Although you can get a bus I opted for the comfort of the train and from Edinburgh to Tweedbank is relatively quick only taking an hour, on arrival I headed for Abbotsford House the former home of Sir Walter Scott. The house is just over a mile from the station and it is possible to walk it in around 35 minutes but there is a free minibus available from the train station which leaves Tweedbank station at 11am, 12pm and 1pm (same times as arriving Edinburgh trains) which I highly recommend. I think it is staffed by volunteers so it might not run all the time but another non walking option is to get the hop on hop off bus which also stops outside the station during the summer season.
Abbotsford House was built by Sir Walter Scott and although it started as a small villa it was expanded over time into the sizable mansion house that exists today. The property has an impressive frontage and the grounds are fairly extensive with a walled garden and some good walks to enjoy on a sunny day. All the tours start in the entrance hall where you get an audio guide of which there are two versions, one given by an actor playing Sir Walter Scott and the other just a standard descriptive tour. I went for the Sir Walter Scott which was described as “quirky” and the audio tour worked pretty well, you point a small pocket sized mp3 player at numbered sensors in each room and a related audio recording begins. Although the house is massive there are only 8 rooms that you get to explore and if you listen to each part of the audio guide then it should take around 45 minutes to complete the tour and all the rooms are on the same ground level.

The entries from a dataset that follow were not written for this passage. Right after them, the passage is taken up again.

(R)-pantothenate biosynthesis in Anaerobutyricum hallii

Class: Cofactor biosynthesis. Proteins placed by automatic annotation (unreviewed entries).

Sub-pathway: (R)-pantoate from 3-methyl-2-oxobutanoate
Step 1 of 2: 3-methyl-2-oxobutanoate hydroxymethyltransferase (EC 2.1.2.11). Genes: panB (DW833_08400, A0A174BUN3), panB (EHLA_0338, A0A285PN89)
  (6R)-5,10-methylene-5,6,7,8-tetrahydrofolate + 3-methyl-2-oxobutanoate + H2O = 2-dehydropantoate + (6S)-5,6,7,8-tetrahydrofolate [RHEA:11824]
Step 2 of 2: 2-dehydropantoate 2-reductase (EC 1.1.1.169). Genes: EHLA_0574 (A0A285PPY2), DW833_05240 (A0A374MMA5)
  (R)-pantoate + NADP(+) = 2-dehydropantoate + NADPH + H(+) [RHEA:16233]

Sub-pathway: beta-alanine from L-aspartate
Step 1 of 1: aspartate 1-decarboxylase (EC 4.1.1.11). Genes: panD (EHLA_0340, A0A285PST6), panD (DW833_08390, A0A374NHZ0)
  L-aspartate + H(+) = beta-alanine + CO2 [RHEA:19497]

Sub-pathway: (R)-pantothenate from (R)-pantoate and beta-alanine
Step 1 of 1: pantoate--beta-alanine ligase (AMP-forming) (EC 6.3.2.1). Genes: panC (EHLA_0339, A0A285PND6), panC (DW833_08395, A0A414B532)
  (R)-pantoate + beta-alanine + ATP = (R)-pantothenate + AMP + diphosphate + H(+) [RHEA:10912]
(R)-pantothenate biosynthesis in Pedobacter insulae

Class: Cofactor biosynthesis. Proteins placed by automatic annotation (unreviewed entries).

Sub-pathway: (R)-pantoate from 3-methyl-2-oxobutanoate
Step 1 of 2: 3-methyl-2-oxobutanoate hydroxymethyltransferase (EC 2.1.2.11). Genes: panB (SAMN04489864_103350, A0A1I2W0Q5)
  (6R)-5,10-methylene-5,6,7,8-tetrahydrofolate + 3-methyl-2-oxobutanoate + H2O = 2-dehydropantoate + (6S)-5,6,7,8-tetrahydrofolate [RHEA:11824]

Sub-pathway: beta-alanine from L-aspartate
Step 1 of 1: aspartate 1-decarboxylase (EC 4.1.1.11). Genes: panD (SAMN04489864_10812, A0A1I2YRF2)
  L-aspartate + H(+) = beta-alanine + CO2 [RHEA:19497]

Sub-pathway: (R)-pantothenate from (R)-pantoate and beta-alanine
Step 1 of 1: pantoate--beta-alanine ligase (AMP-forming) (EC 6.3.2.1). Genes: panC (SAMN04489864_10811, A0A1I2YTP8)
  (R)-pantoate + beta-alanine + ATP = (R)-pantothenate + AMP + diphosphate + H(+) [RHEA:10912]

The entrance hall is an interesting room in its own right, wood paneled with a clutter of armour, weapons and family crests covering pretty much every part of the walls and even the ceiling. This reflected Scotts keen interest in weapons and armour which was an expensive hobby which he enjoyed and something you can see more of in the Armoury room. The first room on the tour was the study where Sir Walter Scott did much of his writing, he became a prolific writer in his later years as he attempted to sell enough books to repay his sizable debts which accrued due to a banking crisis. I quite like the small room, especially the balcony level bookcases which could be accessed by a small staircase, there was also a nice large desk and comfortable chair which looks like it had been well used!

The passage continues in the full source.